### What to produce
Using the listing below, set down exactly the lines starting at the line that contains "PLA2G4A (121159915): cytosolic" and ending at the line that contains "PIK3CG (121171006): (RefSeq)", both included, and no others.

━━ Entries supplied ━━

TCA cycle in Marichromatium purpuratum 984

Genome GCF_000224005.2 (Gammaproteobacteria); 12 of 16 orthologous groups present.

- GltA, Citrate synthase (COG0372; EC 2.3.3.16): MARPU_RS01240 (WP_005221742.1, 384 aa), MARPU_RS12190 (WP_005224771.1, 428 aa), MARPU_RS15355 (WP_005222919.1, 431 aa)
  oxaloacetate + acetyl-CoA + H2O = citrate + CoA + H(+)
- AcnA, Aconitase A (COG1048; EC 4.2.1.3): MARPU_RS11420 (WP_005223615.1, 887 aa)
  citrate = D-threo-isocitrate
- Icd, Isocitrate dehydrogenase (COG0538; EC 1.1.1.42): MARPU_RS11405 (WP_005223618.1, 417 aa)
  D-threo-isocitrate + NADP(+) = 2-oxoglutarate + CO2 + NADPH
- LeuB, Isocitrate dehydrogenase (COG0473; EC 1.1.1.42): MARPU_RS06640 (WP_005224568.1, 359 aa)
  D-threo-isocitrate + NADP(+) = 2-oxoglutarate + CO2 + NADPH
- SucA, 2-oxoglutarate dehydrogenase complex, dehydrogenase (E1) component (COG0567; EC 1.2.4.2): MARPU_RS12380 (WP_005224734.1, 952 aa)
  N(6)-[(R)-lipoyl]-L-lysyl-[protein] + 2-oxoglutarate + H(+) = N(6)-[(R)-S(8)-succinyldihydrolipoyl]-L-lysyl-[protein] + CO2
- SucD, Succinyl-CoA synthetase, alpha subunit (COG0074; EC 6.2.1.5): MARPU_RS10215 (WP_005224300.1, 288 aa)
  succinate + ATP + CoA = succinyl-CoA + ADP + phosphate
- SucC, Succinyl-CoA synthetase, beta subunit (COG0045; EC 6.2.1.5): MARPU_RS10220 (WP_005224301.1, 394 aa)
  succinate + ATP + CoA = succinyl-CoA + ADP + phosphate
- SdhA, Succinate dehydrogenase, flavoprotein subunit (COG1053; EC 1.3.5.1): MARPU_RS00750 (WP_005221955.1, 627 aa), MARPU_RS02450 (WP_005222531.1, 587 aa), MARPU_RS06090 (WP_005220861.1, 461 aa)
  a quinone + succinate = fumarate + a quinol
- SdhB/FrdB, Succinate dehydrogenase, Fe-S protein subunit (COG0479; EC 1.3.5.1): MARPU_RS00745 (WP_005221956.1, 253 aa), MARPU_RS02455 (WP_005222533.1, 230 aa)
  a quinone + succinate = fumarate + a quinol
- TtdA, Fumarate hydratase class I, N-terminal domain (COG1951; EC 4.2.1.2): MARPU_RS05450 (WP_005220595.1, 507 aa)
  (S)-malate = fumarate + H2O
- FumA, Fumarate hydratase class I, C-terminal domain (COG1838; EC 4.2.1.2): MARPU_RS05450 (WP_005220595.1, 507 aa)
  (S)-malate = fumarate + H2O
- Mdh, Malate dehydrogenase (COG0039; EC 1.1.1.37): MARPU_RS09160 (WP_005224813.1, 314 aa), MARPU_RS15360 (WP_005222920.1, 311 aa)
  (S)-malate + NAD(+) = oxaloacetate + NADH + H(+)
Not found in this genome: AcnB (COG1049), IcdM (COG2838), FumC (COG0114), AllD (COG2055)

━━━
━━ Entries supplied ━━

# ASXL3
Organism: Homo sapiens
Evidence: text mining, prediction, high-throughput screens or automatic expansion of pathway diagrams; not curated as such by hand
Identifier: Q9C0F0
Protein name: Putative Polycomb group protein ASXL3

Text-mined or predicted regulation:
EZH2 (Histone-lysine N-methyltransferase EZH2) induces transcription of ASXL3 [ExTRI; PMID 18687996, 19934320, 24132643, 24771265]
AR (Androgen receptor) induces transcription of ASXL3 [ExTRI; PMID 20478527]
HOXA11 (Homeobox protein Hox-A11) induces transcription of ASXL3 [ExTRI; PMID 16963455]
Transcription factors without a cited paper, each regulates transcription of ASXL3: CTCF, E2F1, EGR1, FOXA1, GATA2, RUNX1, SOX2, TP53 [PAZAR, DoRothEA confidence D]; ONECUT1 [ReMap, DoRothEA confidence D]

━━━
━━ Entries supplied ━━

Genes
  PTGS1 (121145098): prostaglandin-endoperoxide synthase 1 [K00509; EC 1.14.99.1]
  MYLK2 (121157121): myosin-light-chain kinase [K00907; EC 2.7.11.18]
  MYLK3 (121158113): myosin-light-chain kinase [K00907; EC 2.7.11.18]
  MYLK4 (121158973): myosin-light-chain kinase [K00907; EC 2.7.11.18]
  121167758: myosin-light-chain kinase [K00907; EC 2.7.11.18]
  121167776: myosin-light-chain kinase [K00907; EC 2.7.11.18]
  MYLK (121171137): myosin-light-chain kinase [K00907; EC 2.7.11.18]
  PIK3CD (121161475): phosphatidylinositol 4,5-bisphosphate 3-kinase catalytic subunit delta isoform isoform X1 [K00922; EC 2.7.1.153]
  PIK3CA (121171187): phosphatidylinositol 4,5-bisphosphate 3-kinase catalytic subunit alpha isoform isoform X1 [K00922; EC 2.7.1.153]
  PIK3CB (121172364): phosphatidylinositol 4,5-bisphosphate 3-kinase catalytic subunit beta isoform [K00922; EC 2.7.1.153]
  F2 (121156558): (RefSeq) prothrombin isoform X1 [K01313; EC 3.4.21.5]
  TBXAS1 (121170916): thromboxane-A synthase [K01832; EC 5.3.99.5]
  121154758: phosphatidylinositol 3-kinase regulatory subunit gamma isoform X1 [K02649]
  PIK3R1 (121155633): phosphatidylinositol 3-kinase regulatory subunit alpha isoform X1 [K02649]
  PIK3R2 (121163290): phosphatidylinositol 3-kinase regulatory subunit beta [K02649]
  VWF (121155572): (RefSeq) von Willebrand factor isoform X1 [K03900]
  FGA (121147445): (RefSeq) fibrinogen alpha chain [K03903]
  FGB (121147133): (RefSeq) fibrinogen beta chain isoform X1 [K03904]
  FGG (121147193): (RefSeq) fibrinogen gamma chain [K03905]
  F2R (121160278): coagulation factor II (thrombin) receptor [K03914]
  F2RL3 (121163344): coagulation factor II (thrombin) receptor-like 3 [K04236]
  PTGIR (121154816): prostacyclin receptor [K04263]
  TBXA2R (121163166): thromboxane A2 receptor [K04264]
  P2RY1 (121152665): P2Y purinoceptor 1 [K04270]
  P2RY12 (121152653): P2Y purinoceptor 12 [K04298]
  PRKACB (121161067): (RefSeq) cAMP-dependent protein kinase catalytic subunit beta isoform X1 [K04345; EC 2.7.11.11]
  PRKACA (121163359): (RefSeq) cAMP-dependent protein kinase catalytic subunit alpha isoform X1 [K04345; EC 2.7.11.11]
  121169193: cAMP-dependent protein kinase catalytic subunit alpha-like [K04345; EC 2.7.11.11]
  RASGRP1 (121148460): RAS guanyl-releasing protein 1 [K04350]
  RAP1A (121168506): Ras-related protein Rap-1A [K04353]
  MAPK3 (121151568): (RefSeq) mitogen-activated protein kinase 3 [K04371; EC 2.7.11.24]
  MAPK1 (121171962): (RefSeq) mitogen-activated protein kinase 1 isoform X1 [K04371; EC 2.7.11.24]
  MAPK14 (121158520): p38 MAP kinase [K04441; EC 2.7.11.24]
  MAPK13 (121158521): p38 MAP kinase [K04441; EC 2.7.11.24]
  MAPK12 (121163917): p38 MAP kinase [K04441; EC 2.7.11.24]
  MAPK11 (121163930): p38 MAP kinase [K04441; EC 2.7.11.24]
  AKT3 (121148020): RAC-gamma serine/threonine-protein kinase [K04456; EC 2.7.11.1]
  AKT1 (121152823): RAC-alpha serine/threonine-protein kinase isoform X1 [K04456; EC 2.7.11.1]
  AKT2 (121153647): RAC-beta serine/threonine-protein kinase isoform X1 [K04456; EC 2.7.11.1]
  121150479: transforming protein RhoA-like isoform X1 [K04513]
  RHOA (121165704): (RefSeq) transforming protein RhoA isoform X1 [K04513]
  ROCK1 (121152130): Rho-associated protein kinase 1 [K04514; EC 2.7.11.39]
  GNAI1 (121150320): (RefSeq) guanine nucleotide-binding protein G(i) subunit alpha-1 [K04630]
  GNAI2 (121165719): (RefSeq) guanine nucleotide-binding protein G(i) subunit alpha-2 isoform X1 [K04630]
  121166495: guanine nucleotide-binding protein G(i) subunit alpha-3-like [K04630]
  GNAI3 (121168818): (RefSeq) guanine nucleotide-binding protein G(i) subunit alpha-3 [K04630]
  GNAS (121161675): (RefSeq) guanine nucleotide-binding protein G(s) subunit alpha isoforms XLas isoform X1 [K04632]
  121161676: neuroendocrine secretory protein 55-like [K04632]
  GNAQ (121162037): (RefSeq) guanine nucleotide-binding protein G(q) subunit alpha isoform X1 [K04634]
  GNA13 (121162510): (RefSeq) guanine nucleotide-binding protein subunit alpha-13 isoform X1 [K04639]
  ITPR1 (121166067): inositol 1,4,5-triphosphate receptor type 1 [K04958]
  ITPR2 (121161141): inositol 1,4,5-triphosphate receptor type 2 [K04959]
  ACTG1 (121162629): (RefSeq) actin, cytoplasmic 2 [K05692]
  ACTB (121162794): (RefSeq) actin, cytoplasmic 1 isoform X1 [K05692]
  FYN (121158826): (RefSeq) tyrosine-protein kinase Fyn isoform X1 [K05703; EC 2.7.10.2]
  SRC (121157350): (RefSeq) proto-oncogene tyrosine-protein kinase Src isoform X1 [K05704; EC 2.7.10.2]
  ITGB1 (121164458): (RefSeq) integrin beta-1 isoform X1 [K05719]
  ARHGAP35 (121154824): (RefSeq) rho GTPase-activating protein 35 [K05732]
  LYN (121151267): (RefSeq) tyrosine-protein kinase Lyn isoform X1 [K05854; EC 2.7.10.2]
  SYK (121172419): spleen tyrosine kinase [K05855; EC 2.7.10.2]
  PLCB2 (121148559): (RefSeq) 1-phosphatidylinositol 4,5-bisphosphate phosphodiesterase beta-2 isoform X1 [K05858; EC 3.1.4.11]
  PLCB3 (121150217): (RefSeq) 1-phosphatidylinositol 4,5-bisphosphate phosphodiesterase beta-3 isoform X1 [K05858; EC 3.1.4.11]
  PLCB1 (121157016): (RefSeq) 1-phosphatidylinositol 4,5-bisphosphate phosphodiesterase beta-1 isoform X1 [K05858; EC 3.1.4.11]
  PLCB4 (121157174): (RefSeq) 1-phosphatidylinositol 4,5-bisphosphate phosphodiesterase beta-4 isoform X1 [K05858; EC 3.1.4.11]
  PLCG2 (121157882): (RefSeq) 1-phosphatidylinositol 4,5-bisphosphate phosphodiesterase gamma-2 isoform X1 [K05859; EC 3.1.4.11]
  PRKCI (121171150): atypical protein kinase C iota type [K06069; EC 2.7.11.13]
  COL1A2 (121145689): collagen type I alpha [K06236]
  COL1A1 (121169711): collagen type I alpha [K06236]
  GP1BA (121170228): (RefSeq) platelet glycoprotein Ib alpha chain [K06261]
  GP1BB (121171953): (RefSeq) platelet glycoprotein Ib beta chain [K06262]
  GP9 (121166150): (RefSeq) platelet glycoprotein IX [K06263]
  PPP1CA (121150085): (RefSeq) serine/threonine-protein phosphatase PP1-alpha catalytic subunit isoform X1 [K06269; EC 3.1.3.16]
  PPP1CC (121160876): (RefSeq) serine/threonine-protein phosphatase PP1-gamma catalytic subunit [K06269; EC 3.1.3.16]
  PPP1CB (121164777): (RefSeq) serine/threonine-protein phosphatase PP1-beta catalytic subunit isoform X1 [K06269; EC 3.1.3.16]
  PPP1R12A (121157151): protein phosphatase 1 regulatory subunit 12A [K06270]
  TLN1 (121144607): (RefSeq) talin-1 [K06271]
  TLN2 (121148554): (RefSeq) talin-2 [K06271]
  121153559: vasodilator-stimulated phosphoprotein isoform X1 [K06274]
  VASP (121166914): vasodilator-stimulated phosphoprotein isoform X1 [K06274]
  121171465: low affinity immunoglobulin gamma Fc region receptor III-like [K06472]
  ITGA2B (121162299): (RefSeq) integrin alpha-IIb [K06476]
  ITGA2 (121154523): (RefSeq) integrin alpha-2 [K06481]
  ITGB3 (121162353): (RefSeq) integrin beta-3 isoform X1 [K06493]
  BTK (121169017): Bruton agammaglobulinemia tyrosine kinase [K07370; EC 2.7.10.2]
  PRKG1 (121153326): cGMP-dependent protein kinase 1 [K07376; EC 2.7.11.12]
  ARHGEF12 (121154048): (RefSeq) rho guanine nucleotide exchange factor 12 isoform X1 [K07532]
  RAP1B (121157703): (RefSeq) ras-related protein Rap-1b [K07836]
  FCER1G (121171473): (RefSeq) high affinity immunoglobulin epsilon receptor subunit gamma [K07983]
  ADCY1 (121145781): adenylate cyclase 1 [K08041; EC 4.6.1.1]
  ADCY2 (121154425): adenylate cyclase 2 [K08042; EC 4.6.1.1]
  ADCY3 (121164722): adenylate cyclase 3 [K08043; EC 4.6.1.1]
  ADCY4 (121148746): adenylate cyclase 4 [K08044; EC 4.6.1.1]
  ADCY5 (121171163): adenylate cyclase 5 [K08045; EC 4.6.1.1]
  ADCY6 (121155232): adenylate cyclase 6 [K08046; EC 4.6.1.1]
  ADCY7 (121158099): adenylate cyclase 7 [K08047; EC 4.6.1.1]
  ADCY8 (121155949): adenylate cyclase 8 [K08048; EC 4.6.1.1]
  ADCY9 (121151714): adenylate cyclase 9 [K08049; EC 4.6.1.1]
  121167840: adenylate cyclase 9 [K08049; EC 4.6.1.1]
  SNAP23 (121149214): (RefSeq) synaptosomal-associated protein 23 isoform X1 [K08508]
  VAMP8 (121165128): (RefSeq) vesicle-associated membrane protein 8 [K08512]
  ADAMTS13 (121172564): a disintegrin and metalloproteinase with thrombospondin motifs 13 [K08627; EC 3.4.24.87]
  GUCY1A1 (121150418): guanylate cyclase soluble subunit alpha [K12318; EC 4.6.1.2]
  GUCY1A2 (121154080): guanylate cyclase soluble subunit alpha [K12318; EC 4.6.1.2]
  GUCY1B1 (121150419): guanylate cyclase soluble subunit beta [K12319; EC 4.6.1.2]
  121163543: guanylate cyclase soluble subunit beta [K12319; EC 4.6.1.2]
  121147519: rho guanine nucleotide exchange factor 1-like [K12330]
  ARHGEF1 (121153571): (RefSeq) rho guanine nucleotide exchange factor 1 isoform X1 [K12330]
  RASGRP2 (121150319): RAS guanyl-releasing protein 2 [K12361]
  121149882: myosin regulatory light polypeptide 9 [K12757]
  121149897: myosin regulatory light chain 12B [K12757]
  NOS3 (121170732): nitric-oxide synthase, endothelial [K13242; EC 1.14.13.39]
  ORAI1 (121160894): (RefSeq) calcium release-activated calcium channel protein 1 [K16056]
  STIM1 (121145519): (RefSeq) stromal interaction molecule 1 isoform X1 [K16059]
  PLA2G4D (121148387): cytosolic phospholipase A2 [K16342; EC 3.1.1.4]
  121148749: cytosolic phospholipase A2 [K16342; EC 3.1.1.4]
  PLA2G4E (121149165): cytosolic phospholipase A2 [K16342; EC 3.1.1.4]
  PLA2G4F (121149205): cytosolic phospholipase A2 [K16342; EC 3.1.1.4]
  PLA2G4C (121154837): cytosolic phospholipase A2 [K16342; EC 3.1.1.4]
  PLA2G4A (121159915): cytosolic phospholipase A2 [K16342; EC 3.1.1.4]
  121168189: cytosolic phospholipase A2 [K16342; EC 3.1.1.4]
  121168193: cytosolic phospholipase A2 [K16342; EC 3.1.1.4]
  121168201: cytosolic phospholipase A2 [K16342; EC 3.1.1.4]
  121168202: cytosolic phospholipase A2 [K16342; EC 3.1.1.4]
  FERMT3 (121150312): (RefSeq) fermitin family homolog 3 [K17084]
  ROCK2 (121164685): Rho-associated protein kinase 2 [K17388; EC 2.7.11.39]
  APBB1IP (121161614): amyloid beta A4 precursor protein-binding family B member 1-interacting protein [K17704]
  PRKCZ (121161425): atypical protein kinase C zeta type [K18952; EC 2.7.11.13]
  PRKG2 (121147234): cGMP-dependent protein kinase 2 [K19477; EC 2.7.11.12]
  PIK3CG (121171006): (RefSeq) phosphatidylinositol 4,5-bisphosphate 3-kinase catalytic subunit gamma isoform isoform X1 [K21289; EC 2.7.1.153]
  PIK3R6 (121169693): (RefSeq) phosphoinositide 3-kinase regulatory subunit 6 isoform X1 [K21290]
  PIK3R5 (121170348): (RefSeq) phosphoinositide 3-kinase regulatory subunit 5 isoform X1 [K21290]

━━━

### Task answer
  PLA2G4A (121159915): cytosolic phospholipase A2 [K16342; EC 3.1.1.4]
  121168189: cytosolic phospholipase A2 [K16342; EC 3.1.1.4]
  121168193: cytosolic phospholipase A2 [K16342; EC 3.1.1.4]
  121168201: cytosolic phospholipase A2 [K16342; EC 3.1.1.4]
  121168202: cytosolic phospholipase A2 [K16342; EC 3.1.1.4]
  FERMT3 (121150312): (RefSeq) fermitin family homolog 3 [K17084]
  ROCK2 (121164685): Rho-associated protein kinase 2 [K17388; EC 2.7.11.39]
  APBB1IP (121161614): amyloid beta A4 precursor protein-binding family B member 1-interacting protein [K17704]
  PRKCZ (121161425): atypical protein kinase C zeta type [K18952; EC 2.7.11.13]
  PRKG2 (121147234): cGMP-dependent protein kinase 2 [K19477; EC 2.7.11.12]
  PIK3CG (121171006): (RefSeq) phosphatidylinositol 4,5-bisphosphate 3-kinase catalytic subunit gamma isoform isoform X1 [K21289; EC 2.7.1.153]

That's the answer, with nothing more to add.